Effect of Various LED Light Qualities, Including Wide Red Spectrum-LED, on the Growth and Quality of Mini Red Romaine Lettuce (cv. Breen)

Abstract

Recently, LEDs with various light qualities have been used in closed plant factories, and they are known to have different effects on the growth and quality of crops. Therefore, this study was conducted to investigate the change in growth and quality in mini red romaine lettuce using LEDs with various light qualities. Wide red spectrum (WRS)-LEDs, blue (B)-LEDs, blue + red (BR)-LEDs, red (R)-LEDs, and white (W)-LEDs were used as the artificial light sources. Regarding growth, the R-LED treatment showed the most positive effect, but the leaf shape was not normal and the Hunter b* value was not suitable because it was higher than that of the other treatments. The Hunter a*, SPAD, and NDVI values of the B- and BR-LED treatments were effective, but this was not the case for those of the R- and W-LED treatments. The anthocyanin reflectance index 1 (ARI1) was 20 times higher in the B-LED treatment than in the R-LED treatment, and the ascorbic acid content was the highest in the WRS-LED treatment. In the sensory evaluation, bitterness and sweetness showed opposite tendencies. Regarding the overall preference, the BR-LED treatment received the highest score. Correlation analysis showed that the bitterness was closely correlated with the anthocyanin content and leaf color. Taken together, BR-LEDs provided a good top fresh weight, dark red leaves, and high anthocyanin and ascorbic acid contents, with the highest overall preference; therefore, BR-LEDs were the most suitable for the cultivation of mini red romaine lettuce.

Keywords: anthocyanin; bitterness; led; light quality; mini red romaine lettuce.

Figure 1

Change in the length of leaves (A) and the number of leaves (B) of mini red romaine lettuce cultivated under LEDs with various light qualities for 49 days.
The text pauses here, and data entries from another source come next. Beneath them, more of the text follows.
centrosome localization
Homo sapiens, Gene Ontology annotations

Any process in which a centrosome is transported to, and/or maintained in, a specific location within the cell.

Identifier: GO:0051642
Synonyms: centrosome localisation; establishment and maintenance of centrosome localization
Parent terms: is a microtubule organizing center localization
Child terms with annotated genes: establishment of centrosome localization (6); maintenance of centrosome location (4)
Aspect: biological process
Evidence codes: IBA biological aspect of ancestor; IEA electronic annotation; IMP mutant phenotype; ISS sequence or structural similarity; TAS traceable author statement

Genes annotated directly (9):
- BICD2 (BICD cargo adaptor 2): involved in, IMP PMID:20386726
- INTS13 (integrator complex subunit 13): acts upstream of or within, IMP PMID:23097494 | involved in, IBA
- KIF5B (kinesin family member 5B): involved in, IMP PMID:20386726
- NIN (ninein): involved in, TAS PMID:16154161; IBA
- RANBP2 (RAN binding protein 2): involved in, IMP PMID:20386726
- SUN1 (Sad1 and UNC84 domain containing 1): involved in, IEA
- SUN2 (Sad1 and UNC84 domain containing 2): involved in, ISS; IEA
- SYNE2 (spectrin repeat containing nuclear envelope protein 2): involved in, IMP PMID:20724637; IBA; IEA
- TMEM201 (transmembrane protein 201): involved in, IMP PMID:19494128

Genes annotated directly: involved in, IBA (4):
DLGAP5, NDE1, NDEL1, SYNE1

Further genes annotated to more specific terms (10):
AKAP9, CEP83, DLG1, EZR, GPSM2, MISP, PAFAH1B1, PKHD1, SPOUT1, TBCCD1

Vertical bars represent ± SD (n = 6–8). ^z Mean separation within columns by Duncan’s multiple range test at 5% level. Values marked with different letters indicate significant differences according to Duncan’s multiple range test at the 5% level.

Figure 2

Mini red romaine lettuce cultivated for 49 days under LEDs with various light qualities.

Figure 3

Sensory evaluation of mini red romaine lettuce cultivated under LEDs with various light qualities on the final day. ns, **, and *** indicate non-significant and significant differences at p < 0.01, and 0.001, respectively. Sweetness, bitterness, sourness, and flavor: 5 = very strong, 4 = strong, 3 = normal, 2 = faint, and 1 = very faint. Leaf color: 5 = very deep, 4 = deep, 3 = normal, 2 = light, and 1 = very light. Texture and overall preference: 5 = very good, 4 = good, 3 = normal, 2 = bad, and 1 = very bad.

Figure 4

Correlation analysis of red romaine lettuce growth and quality characteristics when cultivated under LEDs with various light qualities on the final day. LL: leaf length; NL: number of leaves; TFW: top fresh weight; TDMR: top dry matter ratio; NDVI: normalized vegetation index; ARI1: anthocyanin reflectance index 1; ASA: ascorbic acid; LC: leaf color. * indicates a significant correlation at p < 0.05; ** indicates an extremely significant correlation at p < 0.01.

Figure 5

The cultivation environments of LEDs with various light qualities and the spectra of the WRS-LEDs, blue + red-LEDs, white-LEDs, blue-LEDs, and red-LEDs used in the experiment.

Figure 6

PPF-B (400~499 nm), PPF-G (500~599 nm), PPF-R (600~699 nm), and PPF-NIR (700–780 nm) 100% stacked bar graph for the LED fixtures used in the experiment.